Por eso, la mejor estrategia de gestión es la ética, la más rentable de forma sostenida y la única sostenible en el tiempo. En consonancia, la mejor estrategia de comunicación es la verdad, una premisa que vale igual para las personas como para las organizaciones, para una industria como para todas.
Frente a una crisis de imagen, se puede enmarcar la narrativa de la empresa de una manera favorable o menos lesiva a la organización; se puede decidir revelar información sensible solamente a actores seleccionados; en algunas industrias se aconseja andar con pie de plomo, mientras en otras se demanda más presteza, pero, en ninguna situación ni en ninguna industria legítima, la mentira debe ser una opción.

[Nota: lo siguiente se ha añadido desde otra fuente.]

Vitamin B6 metabolism in Cutibacterium acnes HL002PA3
Subsystem of AGORA2 Cutibacterium acnes HL002PA3, a genome-scale metabolic model of Cutibacterium acnes HL002PA3, version 2.01. It holds 10 reactions and 12 genes.

reaction | equation | compartment | EC | gene rule | PMID
E4PD: Erythrose 4-phosphate dehydrogenase | D-Erythrose 4-phosphate + Water + Nicotinamide adenine dinucleotide ⇌ 4-Phospho-D-erythronate + 2 proton + Nicotinamide adenine dinucleotide - reduced | cytosol | 1.2.1.72 | 765117.3.2040.peg | -
PERD: Erythronate 4-phosphate (4per) dehydrogenase | 4-Phospho-D-erythronate + Nicotinamide adenine dinucleotide ⇌ proton + Nicotinamide adenine dinucleotide - reduced + 2-Oxo-3-hydroxy-4-phosphobutanoate | cytosol | 1.1.1.290 | 765117.3.1577_4.peg | -
OHPBAT: O-Phospho-4-hydroxy-L-threonine:2-oxoglutarate aminotransferase | L-glutamate + 2-Oxo-3-hydroxy-4-phosphobutanoate ⇌ 2-Oxoglutarate + O-Phospho-4-hydroxy-L-threonine | cytosol | 2.6.1.52 | 765117.3.1357.peg | -
4HTHRS: 4-Hydroxy-L-threonine synthase | Water + O-Phospho-4-hydroxy-L-threonine → 4-Hydroxy-L-threonine + hydrogenphosphate | cytosol | 4.2.3.1 | WP_002518907.1 or HMPREF9615_RS03820 | -
PLPS: Pyridoxine biosynthesis glutamine amidotransferase | Glyceraldehyde 3-phosphate + L-glutamine + D-ribulose 5-phosphate(2-) → L-glutamate + 3 Water + proton + hydrogenphosphate + Pyridoxal 5-phosphate | cytosol | 2.4.2.- | HMPREF9615_RS02400 or HMPREF9615_RS02395 | -
PYDAMK: Pyridoxamine Kinase | ATP + Pyridoxamine → ADP + proton + Pyridoxamine 5-phosphate | cytosol | 2.7.1.35 | (WP_002524933.1 or HMPREF9615_RS03675) or (HMPREF9615_RS03815 or WP_002516845.1) | -
PYAM5POr: Pyridoxamine 5-Phosphate Oxidase | Water + O2 + Pyridoxamine 5-phosphate → Hydrogen peroxide + Ammonium + Pyridoxal 5-phosphate | cytosol | 1.4.3.5 | WP_002514275.1 | -
PYDXK: Pyridoxal Kinase | ATP + Pyridoxal → ADP + proton + Pyridoxal 5-phosphate | cytosol | 2.7.1.35 | (HMPREF9615_RS03675 or WP_002524933.1) or (WP_002516845.1 or HMPREF9615_RS03815) | -
PYDXNK: Pyridoxine Kinase | ATP + Pyridoxine → ADP + proton + Pyridoxine 5-phosphate | cytosol | 2.7.1.35 | (WP_002524933.1 or HMPREF9615_RS03675) or (WP_002516845.1 or HMPREF9615_RS03815) | -
PDX5PO2: pyridoxine 5-phosphate oxidase (anaerboic | Nicotinamide adenine dinucleotide + Pyridoxine 5-phosphate → proton + Nicotinamide adenine dinucleotide - reduced + Pyridoxal 5-phosphate | cytosol | 1.4.3.5 | - | -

La mentira es, para estar claros, la comunicación que se emite con la intención deliberada de engañar o confundir al destinatario del mensaje, cuando este espera una comunicación honesta.
“La honestidad es un regalo que les hacemos a los demás”, escribe el filósofo, neurocientífico y celebrado autor estadounidense Sam Harris, en su libro “Mentir”. “Cuando nos comprometernos a ser honestos con todos, nos comprometemos a evitar un amplio abanico de problemas a largo plazo, si bien tiene el coste de cierta incomodidad ocasional a corto plazo”.
Asumir esa incomodidad, sin embargo, nos puede ahorrar grandes problemas a largo plazo, toda vez que mentir, en estos tiempos, nos coloca en un alto riesgo de vulnerabilidad y de destrucción de confianza.
Si la deshonestidad nos hace vulnerable, la honestidad, por el contrario, es una fuente generadora de confianza, de poder y de simplicidad. Decir la verdad, cualesquiera que sean las circunstancias, nos libera de tener que prepararnos para nada. Podemos limitarnos a ser nosotros mismos.
Toda mentira nos persiguirá en el futuro y engendrará más mentiras, para poder “sostenerla” en el tiempo, empujándonos a un círculo vicioso de destrucción de valor. A diferencia de la verdad, que no requiere ninguna otra tarea por nuestra parte, a las mentiras hay que alimentarlas, mantenerlas y protegerlas continuamente de chocar con la realidad.
Cuando decimos la verdad, por el contrario, no tenemos nada a lo que seguir el rastro. La verdad nunca requiere mayores atenciones. Solo hay que repetirla.